Ağbaba, yaptığı yazılı açıklamada, yılın birinci 6 ayı için belirlenen brüt 5 bin 4 lira minimum fiyatın birinci 6 ay için 30 bin 24 liraya, temmuz ayında 6 bin 471 lira olarak belirlenen brüt taban fiyatın yılın geri kalan 6 ayı için 38 bin 826 liraya, bu durumda bu yıl için yıllık brüt minimum fiyatın 68 bin 850 liraya denk geldiğine işaret etti.
Bu yıl için belirlenen vergi dilimine nazaran, üçüncü dilim yüzde 27’lik vergi kesintisinin 70 bin liradan başladığını, bu durumda yıllık brüt taban fiyat ile üçüncü dilim vergi dilimi fiyatı ortasında yalnızca 1150 liralık fark oluştuğunu aktaran Ağbaba, bu durumdan kaynaklı yeni bir sorun alanı doğduğunu kaydetti.

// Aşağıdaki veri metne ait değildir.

One subsystem of AGORA2 Yersinia enterocolitica subsp palearctica 556 8265, a genome-scale metabolic model of Yersinia enterocolitica subsp palearctica 556 8265, version 2.01: 3 reactions and 2 genes.

1. N-Methyl-2-oxoglutaramate methylamidohydrolase
   H2O + N-Methyl-2-oxoglutaramate ⇌ 2-Oxoglutarate + methylammonium  (cytosol)
   Genes: WP_005165001.1

2. NADH:trimethylamine-N-oxide oxidoreductase, irreversible
   FAD + H2O + trimethylamine → FADH2 + H+ + Trimethylamine N-oxide  (cytosol)
   Genes: YEPF_RS13825

3. NADH:trimethylamine-N-oxide oxidorductase, irreversible
   2 H+ + NADH + Trimethylamine N-oxide → H2O + NAD+ + trimethylamine  (cytosol)
   Genes: YEPF_RS13825

Subsystem: Primary amine metabolism
28116.7 (emmamglass/PATHGENN): fatty acid beta-oxidation II (peroxisome)
Organism: Bacteroides ovatus
3 reactions and 3 genes.
The model file names no subsystems; reactions are grouped by the subsystem or pathway that their identifiers have in BiGG, VMH, KEGG or MetaCyc.

1. Acyl-Coa Oxidase, EC 1.3.3.6
   Hexanoyl-CoA + O2 -> (2E)-Hexenoyl-CoA + H2O2  (cytosol)
   Genes: ctc:CTC_01387 or laj:A0128_11770 or dml:Dmul_11600

2. Acyl-Coa Oxidase, EC 1.3.3.6
   Myristoyl-CoA + O2 -> (2E)-Tetradecenoyl-CoA + H2O2  (cytosol)
   Genes: laj:A0128_11770 or dml:Dmul_11600

3. Acyl-Coa Oxidase, EC 1.3.3.6
   O2 + Palmitoyl-CoA -> (2E)-Hexadecenoyl-CoA + H2O2  (cytosol)
   Genes: laj:A0128_11770 or dml:Dmul_11600
One subsystem of 1391_or_mb1_mdr_rdr_dp_mb2_lib_bz_fix (JorgeAEP/JorgeEspejel_MasterThesis), a genome-scale metabolic model of an organism or community that the file does not name: 4 reactions and 3 genes.
The model file names no subsystems; reactions are grouped by the subsystem or pathway that their identifiers have in BiGG, VMH, KEGG or MetaCyc.

- Choline + Nicotinamide adenine dinucleotide phosphate => Betaine aldehyde + H+ + Nicotinamide adenine dinucleotide phosphate - reduced in the cytosol. CHOLD3, no gene assigned.
- Betaine aldehyde + H2O + Nicotinamide adenine dinucleotide => Glycine betaine + 2 H+ + Nicotinamide adenine dinucleotide - reduced in the cytosol. Betaine-aldehyde dehydrogenase (EC 1.2.1.8), encoded by OHNHND_01243. Rhea 15305, 15306; KEGG R02565; MetaNetX MNXR96237.
- Glycine + H+ + Lipoylprotein => S Aminomethyldihydrolipoylprotein + CO2 in the cytosol. Glycine-cleavage complex (EC 1.4.4.2), encoded by OHNHND_02649. KEGG R03425; MetaNetX MNXR100067.
- L-Serine <=> D-Serine in the cytosol. Serine racemase (EC 5.1.1.10, 5.1.1.18), encoded by OHNHND_00712. Rhea 10980, 10981; KEGG R00589; MetaNetX MNXR104348.

Genes: OHNHND_01243, OHNHND_02649, OHNHND_00712

Subsystem: Glycine, serine and threonine metabolism
  ADP <=> ATP. ATP + NDP <=> ADP + Nucleoside triphosphate (R00331, EC 2.7.4.6). Catalysed by nucleoside-diphosphate kinase: ndk (ACETK8_09415).
  L-Glutamate 5-semialdehyde <=> L-Glutamyl 5-phosphate. L-Glutamate 5-semialdehyde + Orthophosphate + NADP+ <=> L-Glutamyl 5-phosphate + NADPH + H+ (R03313, EC 1.2.1.41). Catalysed by glutamate-5-semialdehyde dehydrogenase: ACETK8_04990.
  N-Acetyl-L-glutamate 5-semialdehyde <=> N-Acetyl-L-glutamate 5-phosphate. N-Acetyl-L-glutamate 5-semialdehyde + Orthophosphate + NADP+ <=> N-Acetyl-L-glutamate 5-phosphate + NADPH + H+ (R03443, EC 1.2.1.38). Catalysed by N-acetyl-gamma-glutamyl-phosphate reductase: argC (ACETK8_11095).
  L-Ornithine <=> Putrescine. L-Ornithine <=> Putrescine + CO2 (R00670, EC 4.1.1.17). Catalysed by ornithine decarboxylase: ACETK8_04255.
  sn-Glycerol 3-phosphate <=> Glycerone phosphate. sn-Glycerol 3-phosphate + NAD+ <=> Glycerone phosphate + NADH + H+ (R00842, EC 1.1.1.94). Catalysed by glycerol-3-phosphate dehydrogenase (NAD(P)+): ACETK8_02365.
One subsystem of reduced_model_S3 (LewisLabUCSD/iCHO3K), a genome-scale metabolic model of an organism or community that the file does not name: 3 reactions and 3 genes.

1. D-Alanine transport to perixosome
   d-alanine [cytosol] => d-alanine [peroxisome]

2. D-Alanine Oxidase (x), EC 1.4.3.19, 1.4.3.3
   h2o + o2 + d-alanine => pyruvate + hydrogen peroxide + ammonium  (peroxisome)
   Genes: Dao

3. pyruvate peroxisomal transport via proton symport
   proton [cytosol] + pyruvate [cytosol] <=> pyruvate [peroxisome] + proton [peroxisome]
   Genes: Slc16a1 or Slc16a7

Genes: Dao, Slc16a1, Slc16a7

Subsystem: D-ALANINE METABOLISM
One subsystem of Lactobacillus_brevis_EW_SEED_model (opencobra/COBRA.papers), a genome-scale metabolic model of Levilactobacillus brevis EW: 8 reactions and 6 genes.
The model file names no subsystems; reactions are grouped by the subsystem or pathway that their identifiers have in BiGG, VMH, KEGG or MetaCyc.

1. UDPglucose 4-epimerase, EC 5.1.3.2
   UDP-glucose <=> UDP-galactose  (cytosol_0)
   Genes: LBLWJ_RS0110530 or LBLWJ_RS0111905

2. UTP alpha D galactose 1 phosphate uridylyltransferase, EC 2.7.7.10
   UTP + D-Galactose 1-phosphate <=> PPi + UDP-galactose  (cytosol_0)
   Genes: LBLWJ_RS0110535

3. a-galactosidase (stachyose), EC 3.2.1.22
   H2O + Stachyose => Galactose + Melitose  (cytosol_0)
   Genes: LBLWJ_RS0111300

4. melibiose galactohydrolase, EC 3.2.1.22
   H2O + Melibiose <=> D-Glucose + Galactose  (cytosol_0)
   Genes: LBLWJ_RS0111300

5. ATP:D-galactose 1-phosphotransferase, EC 2.7.1.6
   ATP + Galactose <=> ADP + H+ + D-Galactose 1-phosphate  (cytosol_0)
   Genes: LBLWJ_RS0110525

6. Raffinose galactohydrolase, EC 3.2.1.22
   H2O + Melitose => Sucrose + Galactose  (cytosol_0)
   Genes: LBLWJ_RS0111300

7. sucrose glucohydrolase, EC 3.2.1.10, 3.2.1.20, 3.2.1.48
   H2O + Sucrose => D-Glucose + D-Fructose  (cytosol_0)
   Genes: LBLWJ_RS0108675

8. rxn03838, EC 3.2.1.22
   H2O + Manninotriose => Galactose + Melibiose  (cytosol_0)
   Genes: LBLWJ_RS0111300

Subsystem: Galactose metabolism
- estrone-2,3-quinone + GSH -> 2-hydroxyestrone-4-S-glutathione in the endoplasmic reticulum. (reversible) (EC 2.5.1.18), encoded by HPGDS.
- 2-hydroxyestrone-4-S-glutathione -> estrone-2,3-quinone + GSH in the endoplasmic reticulum. MAR02074_EXP_12 (EC 2.5.1.18), encoded by HPGDS.
- estrone-2,3-quinone + GSH -> 2-hydroxyestrone-4-S-glutathione in the endoplasmic reticulum. (reversible) (EC 2.5.1.18), encoded by GSTM4.
- 2-hydroxyestrone-4-S-glutathione -> estrone-2,3-quinone + GSH in the endoplasmic reticulum. MAR02074_EXP_13 (EC 2.5.1.18), encoded by GSTM4.
- estrone-2,3-quinone + GSH -> 2-hydroxyestrone-4-S-glutathione in the endoplasmic reticulum. (reversible) (EC 2.5.1.18), encoded by GSTA4.
- 2-hydroxyestrone-4-S-glutathione -> estrone-2,3-quinone + GSH in the endoplasmic reticulum. MAR02074_EXP_14 (EC 2.5.1.18), encoded by GSTA4.
- estrone-2,3-quinone + GSH -> 2-hydroxyestrone-4-S-glutathione in the endoplasmic reticulum. (reversible) (EC 2.5.1.18), encoded by GSTA3.
- 2-hydroxyestrone-4-S-glutathione -> estrone-2,3-quinone + GSH in the endoplasmic reticulum. MAR02074_EXP_15 (EC 2.5.1.18), encoded by GSTA3.
- estrone-2,3-quinone + GSH -> 2-hydroxyestrone-4-S-glutathione in the endoplasmic reticulum. (reversible) (EC 2.5.1.18), encoded by GSTA5.
- 2-hydroxyestrone-4-S-glutathione -> estrone-2,3-quinone + GSH in the endoplasmic reticulum. MAR02074_EXP_16 (EC 2.5.1.18), encoded by GSTA5.
- estrone-2,3-quinone + GSH -> 2-hydroxyestrone-4-S-glutathione in the endoplasmic reticulum. (reversible) (EC 2.5.1.18), encoded by GSTK1.
- 2-hydroxyestrone-4-S-glutathione -> estrone-2,3-quinone + GSH in the endoplasmic reticulum. MAR02074_EXP_17 (EC 2.5.1.18), encoded by GSTK1.
- estrone-2,3-quinone + GSH -> 2-hydroxyestrone-4-S-glutathione in the endoplasmic reticulum. (reversible) (EC 2.5.1.18), encoded by GSTM2.
- 2-hydroxyestrone-4-S-glutathione -> estrone-2,3-quinone + GSH in the endoplasmic reticulum. MAR02074_EXP_18 (EC 2.5.1.18), encoded by GSTM2.
- estrone-2,3-quinone + GSH -> 2-hydroxyestrone-4-S-glutathione in the endoplasmic reticulum. (reversible) (EC 2.5.1.18), encoded by GSTA1.
- 2-hydroxyestrone-4-S-glutathione -> estrone-2,3-quinone + GSH in the endoplasmic reticulum. MAR02074_EXP_19 (EC 2.5.1.18), encoded by GSTA1.
- estrone-2,3-quinone + GSH -> 2-hydroxyestrone-4-S-glutathione in the endoplasmic reticulum. (reversible) (EC 2.5.1.18), encoded by GSTO2.
- 2-hydroxyestrone-4-S-glutathione -> estrone-2,3-quinone + GSH in the endoplasmic reticulum. MAR02074_EXP_2 (EC 2.5.1.18), encoded by GSTO2.
- estrone-2,3-quinone + GSH -> 2-hydroxyestrone-4-S-glutathione in the endoplasmic reticulum. (reversible) (EC 2.5.1.18), encoded by GSTA2.
- 2-hydroxyestrone-4-S-glutathione -> estrone-2,3-quinone + GSH in the endoplasmic reticulum. MAR02074_EXP_20 (EC 2.5.1.18), encoded by GSTA2.
- estrone-2,3-quinone + GSH -> 2-hydroxyestrone-4-S-glutathione in the endoplasmic reticulum. (reversible) (EC 2.5.1.18), encoded by GSTP1.
- 2-hydroxyestrone-4-S-glutathione -> estrone-2,3-quinone + GSH in the endoplasmic reticulum. MAR02074_EXP_3 (EC 2.5.1.18), encoded by GSTP1.
- estrone-2,3-quinone + GSH -> 2-hydroxyestrone-4-S-glutathione in the endoplasmic reticulum. (reversible) (EC 2.5.1.18), encoded by MGST2.
- 2-hydroxyestrone-4-S-glutathione -> estrone-2,3-quinone + GSH in the endoplasmic reticulum. MAR02074_EXP_4 (EC 2.5.1.18), encoded by MGST2.
- estrone-2,3-quinone + GSH -> 2-hydroxyestrone-4-S-glutathione in the endoplasmic reticulum. (reversible) (EC 2.5.1.18), encoded by GSTZ1.
- 2-hydroxyestrone-4-S-glutathione -> estrone-2,3-quinone + GSH in the endoplasmic reticulum. MAR02074_EXP_5 (EC 2.5.1.18), encoded by GSTZ1.
- estrone-2,3-quinone + GSH -> 2-hydroxyestrone-4-S-glutathione in the endoplasmic reticulum. (reversible) (EC 2.5.1.18), encoded by GSTT2B.
- 2-hydroxyestrone-4-S-glutathione -> estrone-2,3-quinone + GSH in the endoplasmic reticulum. MAR02074_EXP_6 (EC 2.5.1.18), encoded by GSTT2B.
- estrone-2,3-quinone + GSH -> 2-hydroxyestrone-4-S-glutathione in the endoplasmic reticulum. (reversible) (EC 2.5.1.18), encoded by GSTM1.
- 2-hydroxyestrone-4-S-glutathione -> estrone-2,3-quinone + GSH in the endoplasmic reticulum. MAR02074_EXP_7 (EC 2.5.1.18), encoded by GSTM1.
- estrone-2,3-quinone + GSH -> 2-hydroxyestrone-4-S-glutathione in the endoplasmic reticulum. (reversible) (EC 2.5.1.18), encoded by GSTM5.
- 2-hydroxyestrone-4-S-glutathione -> estrone-2,3-quinone + GSH in the endoplasmic reticulum. MAR02074_EXP_8 (EC 2.5.1.18), encoded by GSTM5.
- estrone-2,3-quinone + GSH -> 2-hydroxyestrone-4-S-glutathione in the endoplasmic reticulum. (reversible) (EC 2.5.1.18), encoded by GSTM3.
Pantothenate and CoA biosynthesis in an organism or community that the file does not name
Subsystem of StreptococcusAgalactiae.mdl (vicru93/Community-scale-metabolic-modelling-in-AD), a genome-scale metabolic model of an organism or community that the file does not name. It holds 12 reactions and 16 genes.
The model file names no subsystems; reactions are grouped by the subsystem or pathway that their identifiers have in BiGG, VMH, KEGG or MetaCyc.

reaction | equation | compartment | EC | gene rule | PMID
CoA:apo-[acyl-carrier-protein] pantetheinephosphotransferase | CoA + apo-ACP ⇌ Adenosine 3-5-bisphosphate + ACP | cytosol | 2.7.8.7, 2.7.8.- | REF_Streptococcus_agalactiae_RAST.CDS.1621_mRNA and REF_Streptococcus_agalactiae_RAST.CDS.1621 | -
ATP:pantothenate 4'-phosphotransferase | ATP + PAN → ADP + H+ + 4-phosphopantothenate | cytosol | 2.7.1.33 | REF_Streptococcus_agalactiae_RAST.CDS.924 and REF_Streptococcus_agalactiae_RAST.CDS.924_mRNA | -
(R)-4'-Phosphopantothenate:L-cysteine ligase | CTP + L-Cysteine + 4-phosphopantothenate → PPi + CMP + 2 H+ + (R)-4'-Phosphopantothenoyl-L-cysteine | cytosol | 6.3.2.5 | REF_Streptococcus_agalactiae_RAST.CDS.1049 and REF_Streptococcus_agalactiae_RAST.CDS.1049_mRNA | -
N-[(R)-4'-Phosphopantothenoyl]-L-cysteine carboxy-lyase | H+ + (R)-4'-Phosphopantothenoyl-L-cysteine → CO2 + Phosphopantetheine | cytosol | 4.1.1.36 | REF_Streptococcus_agalactiae_RAST.CDS.1050_mRNA and REF_Streptococcus_agalactiae_RAST.CDS.1050 | -
ATP:pantetheine-4'-phosphate adenylyltransferase | ATP + Phosphopantetheine → PPi + Dephospho-CoA | cytosol | 2.7.7.3 | REF_Streptococcus_agalactiae_RAST.CDS.451 and REF_Streptococcus_agalactiae_RAST.CDS.451_mRNA | -
ATP:dephospho-CoA 3'-phosphotransferase | ATP + Dephospho-CoA → ADP + CoA + H+ | cytosol | 2.7.1.24 | REF_Streptococcus_agalactiae_RAST.CDS.1429_mRNA and REF_Streptococcus_agalactiae_RAST.CDS.1429 | -
(R)-4'-Phosphopantothenate:L-cysteine ligase | ATP + L-Cysteine + 4-phosphopantothenate → PPi + AMP + 2 H+ + (R)-4'-Phosphopantothenoyl-L-cysteine | cytosol | 6.3.2.51, 6.3.2.5 | REF_Streptococcus_agalactiae_RAST.CDS.1049 and REF_Streptococcus_agalactiae_RAST.CDS.1049_mRNA | -
ATP:pantothenate 4'-phosphotransferase | ATP + N-Pantothenoylcysteine → ADP + H+ + (R)-4'-Phosphopantothenoyl-L-cysteine | cytosol | 2.7.1.33 | REF_Streptococcus_agalactiae_RAST.CDS.924 and REF_Streptococcus_agalactiae_RAST.CDS.924_mRNA | -
(R)-Pantoate:NADP+ 2-oxidoreductase | NADP + Pantoate ⇌ NADPH + H+ + 2-Dehydropantoate | cytosol | 1.1.1.169 | (REF_Streptococcus_agalactiae_RAST.CDS.1291 and REF_Streptococcus_agalactiae_RAST.CDS.1291_mRNA) or (REF_Streptococcus_agalactiae_RAST.CDS.1577 and REF_Streptococcus_agalactiae_RAST.CDS.1577_mRNA) | -
ATP:pantothenate 4'-phosphotransferase | ATP + Pantetheine → ADP + H+ + Phosphopantetheine | cytosol | 2.7.1.33, 2.7.1.34 | REF_Streptococcus_agalactiae_RAST.CDS.924 and REF_Streptococcus_agalactiae_RAST.CDS.924_mRNA | -
2,3-Dihydroxy-3-methylbutanoate:NADP+ oxidoreductase (isomerizing) | NADPH + H+ + ALCTT → NADP + 2,3-Dihydroxy-isovalerate | cytosol | 1.1.1.86 | - | -
2,3-Dihydroxy-3-methylbutanoate hydro-lyase | 2,3-Dihydroxy-isovalerate → H2O + 3-Methyl-2-oxobutanoate | cytosol | 4.2.1.9 | - | -

Genes: REF_Streptococcus_agalactiae_RAST.CDS.1049, REF_Streptococcus_agalactiae_RAST.CDS.1049_mRNA, REF_Streptococcus_agalactiae_RAST.CDS.1429_mRNA, REF_Streptococcus_agalactiae_RAST.CDS.1429, REF_Streptococcus_agalactiae_RAST.CDS.451, REF_Streptococcus_agalactiae_RAST.CDS.451_mRNA, REF_Streptococcus_agalactiae_RAST.CDS.1621_mRNA, REF_Streptococcus_agalactiae_RAST.CDS.1621, REF_Streptococcus_agalactiae_RAST.CDS.924, REF_Streptococcus_agalactiae_RAST.CDS.924_mRNA, REF_Streptococcus_agalactiae_RAST.CDS.1291, REF_Streptococcus_agalactiae_RAST.CDS.1291_mRNA, REF_Streptococcus_agalactiae_RAST.CDS.1577, REF_Streptococcus_agalactiae_RAST.CDS.1577_mRNA, REF_Streptococcus_agalactiae_RAST.CDS.1050_mRNA, REF_Streptococcus_agalactiae_RAST.CDS.1050
[Further reactions]
Acetyl-CoA => Malonyl-CoA. ATP + Acetyl-CoA + HCO3- <=> ADP + Orthophosphate + Malonyl-CoA (R00742, EC 6.4.1.2). Catalysed by acetyl-CoA/propionyl-CoA/long-chain acyl-CoA carboxylase, biotin carboxylase, biotin carboxyl carrier protein: QNO26_11680.
Propanoyl-CoA => (S)-Methylmalonyl-CoA. ATP + Propanoyl-CoA + HCO3- <=> ADP + Orthophosphate + (S)-Methylmalonyl-CoA (R01859, EC 6.4.1.3). Catalysed by acetyl-CoA/propionyl-CoA/long-chain acyl-CoA carboxylase, biotin carboxylase, biotin carboxyl carrier protein: QNO26_11680.
Succinate <=> Fumarate. Quinone + Succinate <=> Hydroquinone + Fumarate (R02164, EC 1.3.5.1). Catalysed by succinate dehydrogenase flavoprotein subunit: sdhA (QNO26_11820); succinate dehydrogenase cytochrome b subunit: sdhC (QNO26_11810).
Oxaloacetate <=> (S)-Malate. (S)-Malate + NAD+ <=> Oxaloacetate + NADH + H+ (R00342, EC 1.1.1.37). Catalysed by malate dehydrogenase: QNO26_00695.
Succinate <=> Succinyl-CoA. ATP + Succinate + CoA <=> ADP + Orthophosphate + Succinyl-CoA (R00405, EC 6.2.1.5). Catalysed by succinyl-CoA synthetase alpha subunit: sucD (QNO26_12165); succinyl-CoA synthetase beta subunit: sucC (QNO26_12170).
alpha-D-Glucose => alpha-D-Glucose 6-phosphate. ATP + alpha-D-Glucose <=> ADP + alpha-D-Glucose 6-phosphate (R01786, EC 2.7.1.2). Catalysed by glucokinase: QNO26_02040.
2-Phospho-D-glycerate <=> Phosphoenolpyruvate. 2-Phospho-D-glycerate <=> Phosphoenolpyruvate + H2O (R00658, EC 4.2.1.11). Catalysed by enolase 1/2/3: eno (QNO26_05770).
Phosphoenolpyruvate => Pyruvate. ATP + Pyruvate <=> ADP + Phosphoenolpyruvate (R00200, EC 2.7.1.40). Catalysed by pyruvate kinase: pyk (QNO26_07070).
Glycine => L-Serine. 5,10-Methylenetetrahydrofolate + Glycine + H2O <=> Tetrahydrofolate + L-Serine (R00945, EC 2.1.2.1). Catalysed by glycine hydroxymethyltransferase: glyA (QNO26_12040).
Acetyl phosphate <=> Acetyl-CoA. Acetyl-CoA + Orthophosphate <=> CoA + Acetyl phosphate (R00230, EC 2.3.1.8). Catalysed by phosphate acetyltransferase: pta (QNO26_03875).
Acetate => Acetyl-CoA. ATP + Acetate + CoA <=> AMP + Diphosphate + Acetyl-CoA (R00235, EC 6.2.1.1). Catalysed by acetyl-CoA synthetase: acs (QNO26_04000).
Oxaloacetate + Acetyl-CoA <=> Citrate. Citrate + CoA <=> Acetyl-CoA + H2O + Oxaloacetate (R00351, EC 2.3.3.5). Catalysed by 2-methylcitrate synthase: QNO26_01380.
Pyruvate => Acetyl-CoA. Pyruvate + CoA + NAD+ <=> Acetyl-CoA + CO2 + NADH + H+ (R00209, EC 1.2.1.104). Catalysed by pyruvate dehydrogenase E1 component: aceE (QNO26_07715); dihydrolipoyl dehydrogenase: lpdA; pyruvate dehydrogenase E2 component (dihydrolipoyllysine-residue acetyltransferase): sucB (QNO26_07565).
2-Oxoglutarate => Succinyl-CoA. 2-Oxoglutarate + CoA + NAD+ <=> Succinyl-CoA + CO2 + NADH + H+ (R08549, EC 1.2.1.105). Catalysed by dihydrolipoyl dehydrogenase: lpdA.
alpha-D-Glucose 6-phosphate <=> beta-D-Fructose 6-phosphate (R02740, EC 5.3.1.9). Catalysed by glucose-6-phosphate isomerase: pgi.
L-Serine => Ammonia + Pyruvate. L-Serine <=> Pyruvate + Ammonia (R00220, EC 4.3.1.19). Catalysed by threonine dehydratase: ilvA (QNO26_05840).
D-Gluconic acid => 6-Phospho-D-gluconate. ATP + D-Gluconic acid <=> ADP + 6-Phospho-D-gluconate (R01737, EC 2.7.1.12). Catalysed by gluconokinase: QNO26_05675.
Links beta-D-Glucose and D-Glucono-1,5-lactone. beta-D-Glucose + NAD+ <=> D-Glucono-1,5-lactone + NADH + H+ (R01520, EC 1.1.1.47). Catalysed by glucose 1-dehydrogenase: QNO26_01955.
Links beta-D-Glucose and D-Glucono-1,5-lactone. beta-D-Glucose + NADP+ <=> D-Glucono-1,5-lactone + NADPH + H+ (R01521, EC 1.1.1.47). Catalysed by glucose 1-dehydrogenase: QNO26_01955.
962. TRPt4 (HSTRPt4)
   HSna1 [extracellular space] + HStrp-L [extracellular space] -> HSna1 [cytosol] + HStrp-L [cytosol]
   Genes: 11254.1

963. TSULt4_3 (HSTSULt4_3)
   3 HSna1 [extracellular space] + HStsul [extracellular space] -> 3 HSna1 [cytosol] + HStsul [cytosol]
   Genes: 6561.1

964. TYRt4 (HSTYRt4)
   HSna1 [extracellular space] + HStyr-L [extracellular space] -> HSna1 [cytosol] + HStyr-L [cytosol]
   Genes: 11254.1

965. URIt4 (HSURIt4)
   HSna1 [extracellular space] + HSuri [extracellular space] -> HSna1 [cytosol] + HSuri [cytosol]
   Genes: (9154.2) or (9154.1) or (64078.1) or (9153.1)

966. URIt5 (HSURIt5)
   2 HSna1 [extracellular space] + HSuri [extracellular space] -> 2 HSna1 [cytosol] + HSuri [cytosol]
   Genes: 64078.1

967. VALt4 (HSVALt4)
   HSna1 [extracellular space] + HSval-L [extracellular space] -> HSna1 [cytosol] + HSval-L [cytosol]
   Genes: 11254.1

968. release of vitamin D into lymph (HSVITD3Te)
   HSvitd3 [cytosol] <-> HSvitd3 [extracellular space]

969. VITD3t2 (HSVITD3t2)
   HSvitd3 [extracellular space] -> HSvitd3 [cytosol]

970. VITD3t (HSVITD3t)
   HSvitd3 [cytosol] -> HSvitd3 [extracellular space]
Lactobacillus agilis strain UMNLA3 (Tjmoutinho/Lactobacillus): Streptomycin biosynthesis
Organism: Ligilactobacillus agilis
7 reactions and 9 genes.
The model file names no subsystems; reactions are grouped by the subsystem or pathway that their identifiers have in BiGG, VMH, KEGG or MetaCyc.

1. dTTP:alpha-D-glucose-1-phosphate thymidylyltransferase, EC 2.7.7.24
   Glucose-1-phosphate + TTP ⇌ PPi + dTDPglucose  (cytosol)
   Genes: 1601_._12_._peg_._1422

2. dTDPglucose 4,6-hydro-lyase, EC 4.2.1.46
   dTDPglucose → H2O + dTDP-4-oxo-6-deoxy-D-glucose  (cytosol)
   Genes: 1601_._12_._peg_._1420 or 1601_._12_._peg_._2064

3. dTDP-4-dehydro-6-deoxy-D-glucose 3,5-epimerase, EC 5.1.3.13
   dTDP-4-oxo-6-deoxy-D-glucose ⇌ dTDP-4-oxo-L-rhamnose  (cytosol)
   Genes: 1601_._12_._peg_._1421

4. dTDP-6-deoxy-L-mannose:NADP+ 4-oxidoreductase, EC 1.1.1.133
   NADP + dTDP-rhamnose ⇌ NADPH + H+ + dTDP-4-oxo-L-rhamnose  (cytosol)
   Genes: 1601_._12_._peg_._1419 or 1601_._12_._peg_._1419

5. 1D-myo-Inositol 3-phosphate phosphohydrolase, EC 3.1.3.25
   H2O + Inositol 3-phosphate → Phosphate + L-Inositol  (cytosol)
   Genes: 1601_._12_._peg_._958

6. ATP:streptomycin 6-phosphotransferase, EC 2.7.1.72
   ATP + Streptomycin ⇌ ADP + Streptomycin 6-phosphate  (cytosol)
   Genes: 1601_._12_._peg_._1016 or 1601_._12_._peg_._97

7. ATP:D-glucose 6-phosphotransferase, EC 2.7.1.1, 2.7.1.2
   ATP + D-Glucose ⇌ ADP + H+ + D-glucose-6-phosphate  (cytosol)
   Genes: 1601_._12_._peg_._811

Genes: 1601_._12_._peg_._1421, 1601_._12_._peg_._1420, 1601_._12_._peg_._2064, 1601_._12_._peg_._1422, 1601_._12_._peg_._958, 1601_._12_._peg_._1016, 1601_._12_._peg_._97, 1601_._12_._peg_._811, 1601_._12_._peg_._1419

Asgari fiyatın çabucak üzerinden maaş alan bir çalışanın süratle yüzde 27’lik vergi dilimine girdiğini belirten Ağbaba, “Asgari fiyatlı her ne kadar gelir vergisi dışında tutulmuş olsa da alacağı yan ödemeler ile esasen vergi dilimine girmiş oluyor ve fiyatından kesinti meydana geliyor.” tabirini kullandı.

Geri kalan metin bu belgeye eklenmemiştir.